--- The input Enclosed Below ---
ecHuman-isozyme (HanhanXioyoge/ECOMAP): Reactions with no subsystem (part 83 of 103)
Organism: Homo sapiens
23914 reactions and 2328 genes.

18821. MAR07576_EXP_5, EC 3.4.16.5, 3.2.1.18, 3.2.1.23
   de-Fuc, GlcNAc removed PA6 (wo peptide linkage) + 2 H2O → l2n2m2mn + 2 N-acetylneuraminate  (lysosome)
   Genes: NEU4

18822. MAR07576_EXP_6, EC 3.4.16.5, 3.2.1.18, 3.2.1.23
   de-Fuc, GlcNAc removed PA6 (wo peptide linkage) + 2 H2O → l2n2m2mn + 2 N-acetylneuraminate  (lysosome)
   Genes: NEU1

18823. MAR07582_EXP_2, EC 3.2.1.51
   H2O + PA6 → 6-deoxy-L-galactose + de-Fuc form of  (lysosome)
   Genes: FUCA1

18824. MAR07585, EC 3.5.1.26
   H2O + n2m2nmasn → [protein]-L-asparagine + n2m2nm  (lysosome)
   Genes: AGA

18825. MAR07586
   H2O + n2m2nm → n2m2nmn + N-acetylglucosamine  (lysosome)
   Genes: ENGASE

18826. MAR07587_EXP_1, EC 3.2.1.52
   3 H2O + n2m2nmn → (alpha-D-mannosyl)2-beta-D-mannosyl-N-acetylglucosamine + 3 N-acetylglucosamine  (lysosome)
   Genes: HEXB

18827. MAR07587_EXP_2, EC 3.2.1.52
   3 H2O + n2m2nmn → (alpha-D-mannosyl)2-beta-D-mannosyl-N-acetylglucosamine + 3 N-acetylglucosamine  (lysosome)
   Genes: HEXD

18828. MAR07587_EXP_3, EC 3.2.1.52
   3 H2O + n2m2nmn → (alpha-D-mannosyl)2-beta-D-mannosyl-N-acetylglucosamine + 3 N-acetylglucosamine  (lysosome)
   Genes: HEXA

18829. 1-Alkyl-2-acetyl-sn-glycero-3-phosphocholine acetohydrolase, EC 3.1.1.47
   2-acetyl-1-alkyl-sn-glycero-3-phosphocholine + H2O → 1-organyl-2-lyso-sn-glycero-3-phosphocholine + acetate + H+  (extracellular)
   Genes: PLA2G7

18830. NADP+:nicotinate ADP-ribosyltransferase, EC 3.2.2.5
   H2O + NADP+ → ADP-ribose-2-phosphate + H+ + nicotinamide  (cytosol)
   Genes: CD38

18831. NADP+:nicotinate ADP-ribosyltransferase, EC 3.2.2.5
   H2O + NADP+ → ADP-ribose-2-phosphate + H+ + nicotinamide  (cytosol)
   Genes: BST1

18832. D-Aspartate:oxygen oxidoreductase (deaminating), EC 1.4.3.1
   D-aspartate + FAD + H2O → FADH2 + H+ + NH3 + OAA  (peroxisome)
   Genes: DDO

18833. Malate Dehydrogenase, Peroxisomal (reversible)
   H+ + NADH + OAA → malate + NAD+  (peroxisome)

18834. Malate Dehydrogenase, Peroxisomal
   malate + NAD+ → H+ + NADH + OAA  (peroxisome)

18835. D-alanine:oxygen oxidoreductase (deaminating), EC 1.4.3.3
   D-alanine + FAD + H2O → FADH2 + H+ + NH3 + pyruvate  (peroxisome)
   Genes: DAO

18836. 5-Diphosphoinositol pentakisphosphate diphosphohydrolase, EC 2.7.4.21
   5-pp-inspP5 + H2O → H+ + myo-inositol-hexakisphosphate + Pi  (nucleus)
   Genes: IP6K2

18837. 5-Diphosphoinositol pentakisphosphate diphosphohydrolase, EC 2.7.4.21
   5-pp-inspP5 + H2O → H+ + myo-inositol-hexakisphosphate + Pi  (nucleus)
   Genes: PPIP5K2

18838. 5-Diphosphoinositol pentakisphosphate diphosphohydrolase, EC 2.7.4.21
   5-pp-inspP5 + H2O → H+ + myo-inositol-hexakisphosphate + Pi  (nucleus)
   Genes: IP6K3

18839. 5-Diphosphoinositol pentakisphosphate diphosphohydrolase, EC 2.7.4.21
   5-pp-inspP5 + H2O → H+ + myo-inositol-hexakisphosphate + Pi  (nucleus)
   Genes: PPIP5K1

18840. 5-Diphosphoinositol pentakisphosphate diphosphohydrolase, EC 2.7.4.21
   5-pp-inspP5 + H2O → H+ + myo-inositol-hexakisphosphate + Pi  (nucleus)
   Genes: IP6K1

18841. N6-D-Biotinyl-L-lysine amidohydrolase, EC 3.5.1.12
   biocytin + H2O → biotin + lysine  (nucleus)
   Genes: BTD

18842. N6-D-Biotinyl-L-lysine amidohydrolase, EC 3.5.1.12
   biocytin + H2O → biotin + lysine  (extracellular)
   Genes: BTD

18843. Biotin Transport via Sodium Symport
   ATP [cytosol] + biotin [extracellular] + H2O [cytosol] + Na+ [extracellular] → ADP [cytosol] + biotin [cytosol] + H+ [cytosol] + Na+ [cytosol] + Pi [cytosol]
   Genes: SLC5A6

18844. MAR07667
   ATP [cytosol] + biotin [extracellular] + H2O [cytosol] + 2 Na+ [extracellular] → ADP [cytosol] + biotin [cytosol] + H+ [cytosol] + 2 Na+ [cytosol] + Pi [cytosol]
   Genes: SLC5A6

18845. NADPH:oxygen oxidoreductase, EC 1.11.1.-, 1.6.3.1
   H+ + NADPH + O2 → H2O2 + NADP+  (cytosol)
   Genes: DUOX1

18846. NADPH:oxygen oxidoreductase, EC 1.11.1.-, 1.6.3.1
   H+ + NADPH + O2 → H2O2 + NADP+  (cytosol)
   Genes: DUOX2

18847. glycolate:oxygen 2-oxidoreductase, EC 1.1.3.15
   FAD + glycolate → FADH2 + glyoxalate  (peroxisome)
   Genes: HAO1

18848. glycolate:oxygen 2-oxidoreductase, EC 1.1.3.15
   FAD + glycolate → FADH2 + glyoxalate  (peroxisome)
   Genes: HAO2

18849. adenosine 5'-monophosphate phosphohydrolase, EC 3.1.3.5
   AMP + H2O → adenosine + Pi  (lysosome)
   Genes: NT5C2

18850. adenosine 5'-monophosphate phosphohydrolase, EC 3.1.3.5
   AMP + H2O → adenosine + Pi  (lysosome)
   Genes: NT5C1A

18851. adenosine 5'-monophosphate phosphohydrolase, EC 3.1.3.5
   AMP + H2O → adenosine + Pi  (lysosome)
   Genes: NT5C3A

18852. adenosine 5'-monophosphate phosphohydrolase, EC 3.1.3.5
   AMP + H2O → adenosine + Pi  (lysosome)
   Genes: NT5C

18853. adenosine 5'-monophosphate phosphohydrolase, EC 3.1.3.5
   AMP + H2O → adenosine + Pi  (lysosome)
   Genes: NT5E

18854. adenosine 5'-monophosphate phosphohydrolase, EC 3.1.3.5
   AMP + H2O → adenosine + Pi  (lysosome)
   Genes: NT5C3B

18855. adenosine 5'-monophosphate phosphohydrolase, EC 3.1.3.5
   AMP + H2O → adenosine + Pi  (lysosome)
   Genes: NT5C1B

18856. adenosine 5'-monophosphate phosphohydrolase, EC 3.1.3.5
   AMP + H2O → adenosine + Pi  (lysosome)
   Genes: NT5M

18857. uridine 5'-monophosphate phosphohydrolase, EC 3.1.3.5
   H2O + UMP → Pi + uridine  (lysosome)
   Genes: NT5C2

18858. uridine 5'-monophosphate phosphohydrolase, EC 3.1.3.5
   H2O + UMP → Pi + uridine  (lysosome)
   Genes: NT5C1A

18859. uridine 5'-monophosphate phosphohydrolase, EC 3.1.3.5
   H2O + UMP → Pi + uridine  (lysosome)
   Genes: NT5C3A

18860. uridine 5'-monophosphate phosphohydrolase, EC 3.1.3.5
   H2O + UMP → Pi + uridine  (lysosome)
   Genes: NT5C

18861. uridine 5'-monophosphate phosphohydrolase, EC 3.1.3.5
   H2O + UMP → Pi + uridine  (lysosome)
   Genes: NT5E

18862. uridine 5'-monophosphate phosphohydrolase, EC 3.1.3.5
   H2O + UMP → Pi + uridine  (lysosome)
   Genes: NT5C3B

18863. uridine 5'-monophosphate phosphohydrolase, EC 3.1.3.5
   H2O + UMP → Pi + uridine  (lysosome)
   Genes: NT5C1B

18864. uridine 5'-monophosphate phosphohydrolase, EC 3.1.3.5
   H2O + UMP → Pi + uridine  (lysosome)
   Genes: NT5M

18865. cytidine-5'-monophosphate phosphohydrolase, EC 3.1.3.5
   CMP + H2O → cytidine + Pi  (lysosome)
   Genes: NT5C2

18866. cytidine-5'-monophosphate phosphohydrolase, EC 3.1.3.5
   CMP + H2O → cytidine + Pi  (lysosome)
   Genes: NT5C1A

18867. cytidine-5'-monophosphate phosphohydrolase, EC 3.1.3.5
   CMP + H2O → cytidine + Pi  (lysosome)
   Genes: NT5C3A

18868. cytidine-5'-monophosphate phosphohydrolase, EC 3.1.3.5
   CMP + H2O → cytidine + Pi  (lysosome)
   Genes: NT5C

18869. cytidine-5'-monophosphate phosphohydrolase, EC 3.1.3.5
   CMP + H2O → cytidine + Pi  (lysosome)
   Genes: NT5E

18870. cytidine-5'-monophosphate phosphohydrolase, EC 3.1.3.5
   CMP + H2O → cytidine + Pi  (lysosome)
   Genes: NT5C3B

18871. cytidine-5'-monophosphate phosphohydrolase, EC 3.1.3.5
   CMP + H2O → cytidine + Pi  (lysosome)
   Genes: NT5C1B

18872. cytidine-5'-monophosphate phosphohydrolase, EC 3.1.3.5
   CMP + H2O → cytidine + Pi  (lysosome)
   Genes: NT5M

18873. thymidylate 5'-phosphohydrolase, EC 3.1.3.-
   dTMP + H2O → Pi + thymidine  (lysosome)
   Genes: NT5C2

18874. thymidylate 5'-phosphohydrolase, EC 3.1.3.-
   dTMP + H2O → Pi + thymidine  (lysosome)
   Genes: NT5C1A

18875. thymidylate 5'-phosphohydrolase, EC 3.1.3.-
   dTMP + H2O → Pi + thymidine  (lysosome)
   Genes: NT5C3A

18876. thymidylate 5'-phosphohydrolase, EC 3.1.3.-
   dTMP + H2O → Pi + thymidine  (lysosome)
   Genes: NT5C

18877. thymidylate 5'-phosphohydrolase, EC 3.1.3.-
   dTMP + H2O → Pi + thymidine  (lysosome)
   Genes: NT5E

18878. thymidylate 5'-phosphohydrolase, EC 3.1.3.-
   dTMP + H2O → Pi + thymidine  (lysosome)
   Genes: NT5C3B

18879. thymidylate 5'-phosphohydrolase, EC 3.1.3.-
   dTMP + H2O → Pi + thymidine  (lysosome)
   Genes: NT5C1B

18880. thymidylate 5'-phosphohydrolase, EC 3.1.3.-
   dTMP + H2O → Pi + thymidine  (lysosome)
   Genes: NT5M

18881. guanosine 5'-monophosphate phosphohydrolase, EC 3.1.3.5
   GMP + H2O → guanosine + Pi  (lysosome)
   Genes: NT5C2

18882. guanosine 5'-monophosphate phosphohydrolase, EC 3.1.3.5
   GMP + H2O → guanosine + Pi  (lysosome)
   Genes: NT5C1A

18883. guanosine 5'-monophosphate phosphohydrolase, EC 3.1.3.5
   GMP + H2O → guanosine + Pi  (lysosome)
   Genes: NT5C3A

18884. guanosine 5'-monophosphate phosphohydrolase, EC 3.1.3.5
   GMP + H2O → guanosine + Pi  (lysosome)
   Genes: NT5C

18885. guanosine 5'-monophosphate phosphohydrolase, EC 3.1.3.5
   GMP + H2O → guanosine + Pi  (lysosome)
   Genes: NT5E

18886. guanosine 5'-monophosphate phosphohydrolase, EC 3.1.3.5
   GMP + H2O → guanosine + Pi  (lysosome)
   Genes: NT5C3B

18887. guanosine 5'-monophosphate phosphohydrolase, EC 3.1.3.5
   GMP + H2O → guanosine + Pi  (lysosome)
   Genes: NT5C1B

18888. guanosine 5'-monophosphate phosphohydrolase, EC 3.1.3.5
   GMP + H2O → guanosine + Pi  (lysosome)
   Genes: NT5M

18889. MAR07731, EC 3.1.3.2
   CoA + H2O → dephospho-CoA + Pi  (lysosome)
   Genes: ACP2

18890. diphosphate phosphohydrolase
   H2O + PPi → H+ + 2 Pi  (nucleus)
   Genes: LHPP

18891. diphosphate phosphohydrolase
   H2O + PPi → H+ + 2 Pi  (nucleus)
   Genes: PPA2

18892. diphosphate phosphohydrolase
   H2O + PPi → H+ + 2 Pi  (nucleus)
   Genes: PRUNE1

18893. diphosphate phosphohydrolase
   H2O + PPi → H+ + 2 Pi  (nucleus)
   Genes: PPA1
--- End of Enclosed The input ---
Description of the task
Go through the records from the first line and copy each one exactly, ending after the line that contains "18822. MAR07576_EXP_6, EC". Give nothing else.

Solution
ecHuman-isozyme (HanhanXioyoge/ECOMAP): Reactions with no subsystem (part 83 of 103)
Organism: Homo sapiens
23914 reactions and 2328 genes.

18821. MAR07576_EXP_5, EC 3.4.16.5, 3.2.1.18, 3.2.1.23
   de-Fuc, GlcNAc removed PA6 (wo peptide linkage) + 2 H2O → l2n2m2mn + 2 N-acetylneuraminate  (lysosome)
   Genes: NEU4

18822. MAR07576_EXP_6, EC 3.4.16.5, 3.2.1.18, 3.2.1.23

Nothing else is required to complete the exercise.